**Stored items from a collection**
*** Block opens ***

site of double-strand break
Homo sapiens, Gene Ontology annotations

A region of a chromosome at which a DNA double-strand break has occurred. DNA damage signaling and repair proteins accumulate at the lesion to respond to the damage and repair the DNA to form a continuous DNA helix.

Identifier: GO:0035861
Synonyms: site of DSB
Parent terms: is a site of DNA damage
Aspect: cellular component
Evidence codes: IBA biological aspect of ancestor; IC inferred by curator; IDA direct assay; IEA electronic annotation; IMP mutant phenotype; ISS sequence or structural similarity; NAS non-traceable author statement

Genes annotated directly (91):
- INIP (INTS3 and NABP interacting protein): located in, IDA PMID:19683501
- TP53BP1 (tumor protein p53 binding protein 1): is active in, IDA PMID:22492721; IDA PMID:27153538; IDA PMID:31135337; IDA PMID:32209463; 2 more | located in, IDA PMID:23333306; IDA PMID:23760478; IDA PMID:28241136; IEA
- SMC6 (structural maintenance of chromosomes 6): is active in, IBA | located in, IDA PMID:25931565
- SMARCA5 (SNF2 related chromatin remodeling ATPase 5): is active in, IDA PMID:23911928
- RIF1 (replication timing regulatory factor 1): located in, IDA PMID:28241136; IEA
- SAMHD1 (SAM and HD domain containing deoxynucleoside triphosphate triphosphohydrolase 1): located in, IDA PMID:28834754; IDA PMID:29670289
- DMC1 (DNA meiotic recombinase 1): is active in, IEA
- SHLD2 (shieldin complex subunit 2): is active in, IBA | located in, IDA PMID:29656893; NAS PMID:29656893
- PARP3 (poly(ADP-ribose) polymerase family member 3): is active in, IBA | located in, IDA PMID:21270334; IEA
- SLF2 (SMC5/6 complex localization factor 2): is active in, IBA | located in, IDA PMID:25931565
- RAD17 (RAD17 checkpoint clamp loader component): is active in, IDA PMID:24534091; IBA
- EPC1 (enhancer of polycomb 1): is active in, IDA PMID:27153538
- SMARCAL1 (SNF2 related chromatin remodeling annealing helicase 1): located in, IDA PMID:19793862; IDA PMID:19793863
- AIM2 (absent in melanoma 2): is active in, ISS; IEA
- DGCR8 (DGCR8 microprocessor complex subunit): is active in, IC PMID:15574589
- RAD51 (RAD51 recombinase): is active in, IDA PMID:19303847; IDA PMID:26811421; IDA PMID:27797818; IDA PMID:27941124; 1 more | located in, IDA PMID:24550317
- ZBTB7A (zinc finger and BTB domain containing 7A): colocalizes with, ISS; IEA
- RAD54L (RAD54 like): is active in, IDA PMID:32457312 | located in, IEA
- NABP2 (nucleic acid binding protein 2): located in, IDA PMID:19683501; IEA
- TONSL (tonsoku like, DNA repair protein): is active in, IDA PMID:26527279; IDA PMID:27338793; IDA PMID:29478807
- UFL1 (UFM1 specific ligase 1): located in, IDA PMID:30886146
- STK38 (serine/threonine kinase 38): is active in, IDA PMID:32537488
- SMC5 (structural maintenance of chromosomes 5): located in, IDA PMID:25931565
- MAD2L2 (mitotic arrest deficient 2 like 2): located in, IC PMID:29656893; NAS PMID:29656893
- RNF138 (ring finger protein 138): is active in, IBA | located in, IDA PMID:26502055; IDA PMID:26502057
- RPA2 (replication protein A2): colocalizes with, IDA PMID:21504906
- RNF169 (ring finger protein 169): is active in, IBA | located in, IDA PMID:22492721; IDA PMID:22733822; IDA PMID:22742833
- SMCHD1 (structural maintenance of chromosomes flexible hinge domain containing 1): located in, IDA PMID:24790221; IDA PMID:25294876
- WAS (WASP actin nucleation promoting factor): located in, IDA PMID:29925947
- ASF1A (anti-silencing function 1A histone chaperone): is active in, IDA PMID:29478807
- MDC1 (mediator of DNA damage checkpoint 1): is active in, IDA PMID:16377563; IDA PMID:18411307; IDA PMID:18582474; IDA PMID:18583988; 3 more
- CDKL5 (cyclin dependent kinase like 5): located in, IDA PMID:34605059
- NBN (nibrin): is active in, IDA PMID:16622404; IDA PMID:18411307; IDA PMID:18582474; IDA PMID:18583988; 6 more | located in, IDA PMID:15916964
- DYNLL1 (dynein light chain LC8-type 1): is active in, IDA PMID:37696958
- BRD9 (bromodomain containing 9): is active in, IDA PMID:32457312
- RAD54B (RAD54 homolog B): is active in, IDA PMID:16428451 | located in, IEA
- WRAP53 (WD repeat containing antisense to TP53): located in, IDA PMID:25512560; IDA PMID:26734725; IDA PMID:27715493
- NABP1 (nucleic acid binding protein 1): located in, IDA PMID:19683501; IEA
- IFFO1 (intermediate filament family orphan 1): located in, IDA PMID:31548606
- RBBP8 (RB binding protein 8, endonuclease): is active in, IDA PMID:27814491; IDA PMID:27889449; IDA PMID:31802118; IDA PMID:33836577
- POLQ (DNA polymerase theta): is active in, IDA PMID:37440612; IDA PMID:37674080
- KAT5 (lysine acetyltransferase 5): is active in, IDA PMID:27153538
- ESCO2 (establishment of sister chromatid cohesion N-acetyltransferase 2): located in, IEA
- HELLS (helicase, lymphoid specific): located in, IDA PMID:31802118
- RNF8 (ring finger protein 8): is active in, IBA | located in, IDA PMID:22266820
- INTS3 (integrator complex subunit 3): located in, IDA PMID:19683501
- RNF168 (ring finger protein 168): is active in, IDA PMID:27153538; IBA | located in, IDA PMID:19500350; IDA PMID:21041483
- SHLD1 (shieldin complex subunit 1): is active in, IBA | located in, IDA PMID:29656893; NAS PMID:29656893
- TP53 (tumor protein p53): located in, IEA
- XRCC4 (X-ray repair cross complementing 4): is active in, IDA PMID:26774286; IDA PMID:27437582; IDA PMID:28500754 | located in, IDA PMID:31548606
- SIRT6 (sirtuin 6): is active in, IDA PMID:21680843; IDA PMID:23911928; IDA PMID:27568560; IDA PMID:31995034; 1 more
- PAXX (PAXX non-homologous end joining factor): is active in, IBA | located in, IDA PMID:25670504
- SMARCAD1 (SNF2 related chromatin remodeling ATPase with DExD box 1): located in, IDA PMID:22960744
- MBTD1 (mbt domain containing 1): is active in, IDA PMID:27153538; IDA PMID:32209463
- NHEJ1 (non-homologous end joining factor 1): is active in, IDA PMID:18064046; IDA PMID:18644470; IDA PMID:27437582; IDA PMID:28500754
- HELB (DNA helicase B): located in, IMP PMID:26774285
- CHD1L (chromodomain helicase DNA binding protein 1 like): is active in, IDA PMID:29220652; IDA PMID:29220653
- ATM (ATM serine/threonine kinase): is active in, IDA PMID:26240375
- UIMC1 (ubiquitin interaction motif containing 1): is active in, IDA PMID:22492721; IBA
- APLF (aprataxin and PNKP like factor): is active in, IDA PMID:23689425; IBA | located in, IDA PMID:21211721
- ATF2 (activating transcription factor 2): located in, IDA PMID:15916964; IEA
- VCP (valosin containing protein): located in, IDA PMID:22120668
- FH (fumarate hydratase): located in, IDA PMID:26237645
- PNKP (polynucleotide kinase 3'-phosphatase): is active in, IDA PMID:28453785 | located in, IEA
- H2AX (H2A.X variant histone): is active in, IDA PMID:12419185 | located in, IDA PMID:21270334; IEA
- SETMAR (SET and mariner transposase domain methyltransferase): is active in, IBA | located in, IDA PMID:18263876; IDA PMID:21187428; IMP PMID:22231448
- BRCA2 (BRCA2 DNA repair associated): is active in, IDA PMID:37499663
- SIRT7 (sirtuin 7): located in, IDA PMID:27436229; IEA
- PHF1 (PHD finger protein 1): located in, IDA PMID:23142980
- MRE11 (MRE11 double strand break repair nuclease): is active in, IDA PMID:26240375; IDA PMID:28867292; IDA PMID:36050397; IBA | located in, IDA PMID:15916964; IDA PMID:30612738
- TIMELESS (timeless circadian regulator): located in, IDA PMID:26344098; IDA PMID:30356214
- PRPF19 (pre-mRNA processing factor 19): located in, IDA PMID:18263876
- CYREN (cell cycle regulator of NHEJ): is active in, ISS; IBA; IEA
- TOPBP1 (DNA topoisomerase II binding protein 1): is active in, IDA PMID:26811421; IDA PMID:30898438; IDA PMID:31135337; IDA PMID:35597237; 1 more
- RFWD3 (ring finger and WD repeat domain 3): colocalizes with, IDA PMID:21504906
- CGAS (cyclic GMP-AMP synthase): is active in, IBA | located in, IDA PMID:30356214
- ACTR2 (actin related protein 2): located in, IDA PMID:29925947
- SPO11 (SPO11 initiator of meiotic double strand breaks): is active in, ISS; IEA
- PELI1 (pellino E3 ubiquitin protein ligase 1): is active in, IDA PMID:30952868
- SHLD3 (shieldin complex subunit 3): is active in, IBA | located in, IDA PMID:29656893; NAS PMID:29656893
- HTATSF1 (HIV-1 Tat specific factor 1): is active in, IDA PMID:35597237; IBA
- MMS22L (MMS22 like, DNA repair protein): is active in, IDA PMID:27797818
- RAD18 (RAD18 E3 ubiquitin protein ligase): located in, IDA PMID:25931565
- KDM4D (lysine demethylase 4D): located in, IDA PMID:24550317; IEA
- RAD50 (RAD50 double strand break repair protein): is active in, IDA PMID:16622404; IDA PMID:21757780; IDA PMID:28867292 | located in, IDA PMID:15916964
- SLF1 (SMC5/6 complex localization factor 1): is active in, IBA | located in, IDA PMID:25931565
- RHNO1 (RAD9-HUS1-RAD1 interacting nuclear orphan 1): is active in, IDA PMID:37440612
- RPA1 (replication protein A1): is active in, IDA PMID:35597237
- POLL (DNA polymerase lambda): is active in, IDA PMID:30250067
- PARP1 (poly(ADP-ribose) polymerase 1): is active in, IDA PMID:29234005 | located in, IDA PMID:26344098; IDA PMID:27568560; IDA PMID:30356214
- LMNA (lamin A/C): located in, IDA PMID:31548606

Genes annotated directly: located in, ISS (6):
ARPC1A, ACTR3, ARPC4, ARPC2, ARPC3, ARPC5

Genes annotated directly: is active in, IBA (11):
- DDB1 (damage specific DNA binding protein 1)
- ZGRF1 (zinc finger GRF-type containing 1)
- RPA4 (replication protein A4)
- WDR70 (WD repeat domain 70)
- CNTD1 (cyclin N-terminal domain containing 1)
- HUS1B (HUS1 checkpoint clamp component B)
- HUS1 (HUS1 checkpoint clamp component)
- POLH (DNA polymerase eta)
- REV1 (REV1 DNA directed polymerase)
- RPA3 (replication protein A3)
- RAD52 (RAD52 DNA repair protein)

Complexes and other annotated entities (1):
- Shieldin complex: located in, NAS PMID:29656893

*** Block closes ***

**AIM OF THE TASK**
All that is needed is the exact run of lines above from the line containing "A region of" through the line containing "Aspect: cellular component", both of them included.

**ANSWER TO THE EXERCISE**
A region of a chromosome at which a DNA double-strand break has occurred. DNA damage signaling and repair proteins accumulate at the lesion to respond to the damage and repair the DNA to form a continuous DNA helix.

Identifier: GO:0035861
Synonyms: site of DSB
Parent terms: is a site of DNA damage
Aspect: cellular component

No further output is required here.